Each line of the material should be retyped without alteration.
↓↓↓
Gene list: CPC019 HT29 6H-BRD-A68061604-10.0
Species: Homo sapiens
Database: Enrichr library LINCS L1000 Chem Pert
Set type: genes differentially expressed after treatment with a drug or compound
Resource: https://clue.io/

Up-regulated or higher (28):
ADH5, AKR1C2, CBFA2T2, CBLL1, CDK2, CEP72, CLCNKB, CLPX, CORO2B, COTL1, CRISP1, DNMT3L, HIGD1B, HSPH1, HTR5A, IGFBP1, IGFBP2, IL17RC, MEIS3P1, MELK, MTMR7, NBR1, NOTCH1, NTRK2, POU5F1P4,
RASGRF1, SMC1A, SORBS3

Down-regulated or lower (28):
AHCYL2, ALDH9A1, ALDOA, ARHGAP35, ATP6V0D1, CDK7, CLEC1B, DTNA, DTNB, EN1, HMBS, HMOX1, HNRNPH2, HNRNPL, HUS1, IMPG1, LINC00652, MPP3, NR4A3, PGAM1, PIN1, PLCB3, PTPRK, SMYD3, TAFAZZIN,
TIAM1, WASHC3, WWC2
# BRD-K59317601_INK-128_HCC515_24_h_0.04_um

Organism: Homo sapiens
Source: Harmonizome dataset LINCS L1000 CMAP Signatures of Differentially Expressed Genes for Small Molecules
Set type: small molecule perturbation
Association: gene-small molecule associations by differential expression of gene following small molecule perturbation
Measurement: gene expression by L1000 assay

Increased expression (64):
- 1060P11.3
- AKR1C3 (aldo-keto reductase family 1 member C3)
- AMIGO2 (adhesion molecule with Ig like domain 2)
- ANXA4 (annexin A4)
- ARHGEF12 (Rho guanine nucleotide exchange factor 12)
- ARHGEF3 (Rho guanine nucleotide exchange factor 3)
- ASS1 (argininosuccinate synthase 1)
- ATP2B1 (ATPase plasma membrane Ca2+ transporting 1)
- BEX1 (brain expressed X-linked 1)
- BEX4 (brain expressed X-linked 4)
- BRD4 (bromodomain containing 4)
- BSG (basigin (Ok blood group))
- CAV1 (caveolin 1)
- CCDC92 (coiled-coil domain containing 92)
- CCNG2 (cyclin G2)
- CD52 (CD52 molecule)
- CIRBP (cold inducible RNA binding protein)
- CITED2 (Cbp/p300 interacting transactivator with ED-rich tail 2)
- CLDN10 (claudin 10)
- CTSD (cathepsin D)
- DEPTOR (DEP domain containing MTOR interacting protein)
- DUSP6 (dual specificity phosphatase 6)
- EHD2 (EH domain containing 2)
- GRN (granulin precursor)
- H2AC6 (H2A clustered histone 6)
- HBP1 (HMG-box transcription factor 1)
- IDS (iduronate 2-sulfatase)
- IFI6 (interferon alpha inducible protein 6)
- IFITM1 (interferon induced transmembrane protein 1)
- IGBP1 (immunoglobulin binding protein 1)
- IGF1R (insulin like growth factor 1 receptor)
- KYNU (kynureninase)
- LAMP2 (lysosome associated membrane protein 2)
- LDOC1 (LDOC1 regulator of NFKB signaling)
- LPCAT1 (lysophosphatidylcholine acyltransferase 1)
- LTA4H (leukotriene A4 hydrolase)
- MARCHF6 (membrane associated ring-CH-type finger 6)
- MARCHF8 (membrane associated ring-CH-type finger 8)
- MFGE8 (milk fat globule EGF and factor V/VIII domain containing)
- MTA1 (metastasis associated 1)
- NFIL3 (nuclear factor, interleukin 3 regulated)
- NQO1 (NAD(P)H quinone dehydrogenase 1)
- PDGFC (platelet derived growth factor C)
- PERP (p53 apoptosis effector related to PMP22)
- PGGHG (protein-glucosylgalactosylhydroxylysine glucosidase)
- PRSS8 (serine protease 8)
- RASA1 (RAS p21 protein activator 1)
- RGS10 (regulator of G protein signaling 10)
- RPL36 (ribosomal protein L36)
- S100P (S100 calcium binding protein P)
- SGCB (sarcoglycan beta)
- SHC1 (SHC adaptor protein 1)
- SLC35A3 (solute carrier family 35 member A3)
- SLC38A2 (solute carrier family 38 member 2)
- SLC7A11 (solute carrier family 7 member 11)
- SNHG32 (small nucleolar RNA host gene 32)
- SYT1 (synaptotagmin 1)
- TKT (transketolase)
- TP53 (tumor protein p53)
- TPP1 (tripeptidyl peptidase 1)
- TSC22D3 (TSC22 domain family member 3)
- TSPAN4 (tetraspanin 4)
- VAT1 (vesicle amine transport 1)
- WDR45 (WD repeat domain 45)

Decreased expression (68):
GPM6B, IGFBP3, NOL3, FEN1, CSRP2, GYG1, PLP1, CX3CR1, TACSTD2, GFAP, RCAN1, PTPRZ1, SPON1, CASP7, NES, POLE2, NOP2, FABP7, CDC42, RGS2, SCGB2A2, GINS1, PUF60, RPS6KA1, EDNRB,
EFEMP1, ARHGDIB, FABP5, RNASE2, SERPINA3, CD36, CXCL1, MT1M, TNC, PDGFRA, S100A4, HEY1, PNP, CCND2, HSD11B1, PDLIM1, POLG2, ATAD2, DTL, LTF, MYCBP, KRT15, MTERF3, ABCF3, TMEM100,
RUBCNL, PLTP, SLC1A3, SERPINF1, PRKCA, DDIT4, UGT2B28, BCHE, CDC6, S100B, RFC2, FXYD6, HOXB6, CXCL6, CFH, GINS2, TMEM176B, TMEM176A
↑↑↑
* [Response for this exercise]
Gene list: CPC019 HT29 6H-BRD-A68061604-10.0
Species: Homo sapiens
Database: Enrichr library LINCS L1000 Chem Pert
Set type: genes differentially expressed after treatment with a drug or compound
Resource: https://clue.io/

Up-regulated or higher (28):
ADH5, AKR1C2, CBFA2T2, CBLL1, CDK2, CEP72, CLCNKB, CLPX, CORO2B, COTL1, CRISP1, DNMT3L, HIGD1B, HSPH1, HTR5A, IGFBP1, IGFBP2, IL17RC, MEIS3P1, MELK, MTMR7, NBR1, NOTCH1, NTRK2, POU5F1P4,
RASGRF1, SMC1A, SORBS3

Down-regulated or lower (28):
AHCYL2, ALDH9A1, ALDOA, ARHGAP35, ATP6V0D1, CDK7, CLEC1B, DTNA, DTNB, EN1, HMBS, HMOX1, HNRNPH2, HNRNPL, HUS1, IMPG1, LINC00652, MPP3, NR4A3, PGAM1, PIN1, PLCB3, PTPRK, SMYD3, TAFAZZIN,
TIAM1, WASHC3, WWC2
# BRD-K59317601_INK-128_HCC515_24_h_0.04_um

Organism: Homo sapiens
Source: Harmonizome dataset LINCS L1000 CMAP Signatures of Differentially Expressed Genes for Small Molecules
Set type: small molecule perturbation
Association: gene-small molecule associations by differential expression of gene following small molecule perturbation
Measurement: gene expression by L1000 assay

Increased expression (64):
- 1060P11.3
- AKR1C3 (aldo-keto reductase family 1 member C3)
- AMIGO2 (adhesion molecule with Ig like domain 2)
- ANXA4 (annexin A4)
- ARHGEF12 (Rho guanine nucleotide exchange factor 12)
- ARHGEF3 (Rho guanine nucleotide exchange factor 3)
- ASS1 (argininosuccinate synthase 1)
- ATP2B1 (ATPase plasma membrane Ca2+ transporting 1)
- BEX1 (brain expressed X-linked 1)
- BEX4 (brain expressed X-linked 4)
- BRD4 (bromodomain containing 4)
- BSG (basigin (Ok blood group))
- CAV1 (caveolin 1)
- CCDC92 (coiled-coil domain containing 92)
- CCNG2 (cyclin G2)
- CD52 (CD52 molecule)
- CIRBP (cold inducible RNA binding protein)
- CITED2 (Cbp/p300 interacting transactivator with ED-rich tail 2)
- CLDN10 (claudin 10)
- CTSD (cathepsin D)
- DEPTOR (DEP domain containing MTOR interacting protein)
- DUSP6 (dual specificity phosphatase 6)
- EHD2 (EH domain containing 2)
- GRN (granulin precursor)
- H2AC6 (H2A clustered histone 6)
- HBP1 (HMG-box transcription factor 1)
- IDS (iduronate 2-sulfatase)
- IFI6 (interferon alpha inducible protein 6)
- IFITM1 (interferon induced transmembrane protein 1)
- IGBP1 (immunoglobulin binding protein 1)
- IGF1R (insulin like growth factor 1 receptor)
- KYNU (kynureninase)
- LAMP2 (lysosome associated membrane protein 2)
- LDOC1 (LDOC1 regulator of NFKB signaling)
- LPCAT1 (lysophosphatidylcholine acyltransferase 1)
- LTA4H (leukotriene A4 hydrolase)
- MARCHF6 (membrane associated ring-CH-type finger 6)
- MARCHF8 (membrane associated ring-CH-type finger 8)
- MFGE8 (milk fat globule EGF and factor V/VIII domain containing)
- MTA1 (metastasis associated 1)
- NFIL3 (nuclear factor, interleukin 3 regulated)
- NQO1 (NAD(P)H quinone dehydrogenase 1)
- PDGFC (platelet derived growth factor C)
- PERP (p53 apoptosis effector related to PMP22)
- PGGHG (protein-glucosylgalactosylhydroxylysine glucosidase)
- PRSS8 (serine protease 8)
- RASA1 (RAS p21 protein activator 1)
- RGS10 (regulator of G protein signaling 10)
- RPL36 (ribosomal protein L36)
- S100P (S100 calcium binding protein P)
- SGCB (sarcoglycan beta)
- SHC1 (SHC adaptor protein 1)
- SLC35A3 (solute carrier family 35 member A3)
- SLC38A2 (solute carrier family 38 member 2)
- SLC7A11 (solute carrier family 7 member 11)
- SNHG32 (small nucleolar RNA host gene 32)
- SYT1 (synaptotagmin 1)
- TKT (transketolase)
- TP53 (tumor protein p53)
- TPP1 (tripeptidyl peptidase 1)
- TSC22D3 (TSC22 domain family member 3)
- TSPAN4 (tetraspanin 4)
- VAT1 (vesicle amine transport 1)
- WDR45 (WD repeat domain 45)

Decreased expression (68):
GPM6B, IGFBP3, NOL3, FEN1, CSRP2, GYG1, PLP1, CX3CR1, TACSTD2, GFAP, RCAN1, PTPRZ1, SPON1, CASP7, NES, POLE2, NOP2, FABP7, CDC42, RGS2, SCGB2A2, GINS1, PUF60, RPS6KA1, EDNRB,
EFEMP1, ARHGDIB, FABP5, RNASE2, SERPINA3, CD36, CXCL1, MT1M, TNC, PDGFRA, S100A4, HEY1, PNP, CCND2, HSD11B1, PDLIM1, POLG2, ATAD2, DTL, LTF, MYCBP, KRT15, MTERF3, ABCF3, TMEM100,
RUBCNL, PLTP, SLC1A3, SERPINF1, PRKCA, DDIT4, UGT2B28, BCHE, CDC6, S100B, RFC2, FXYD6, HOXB6, CXCL6, CFH, GINS2, TMEM176B, TMEM176A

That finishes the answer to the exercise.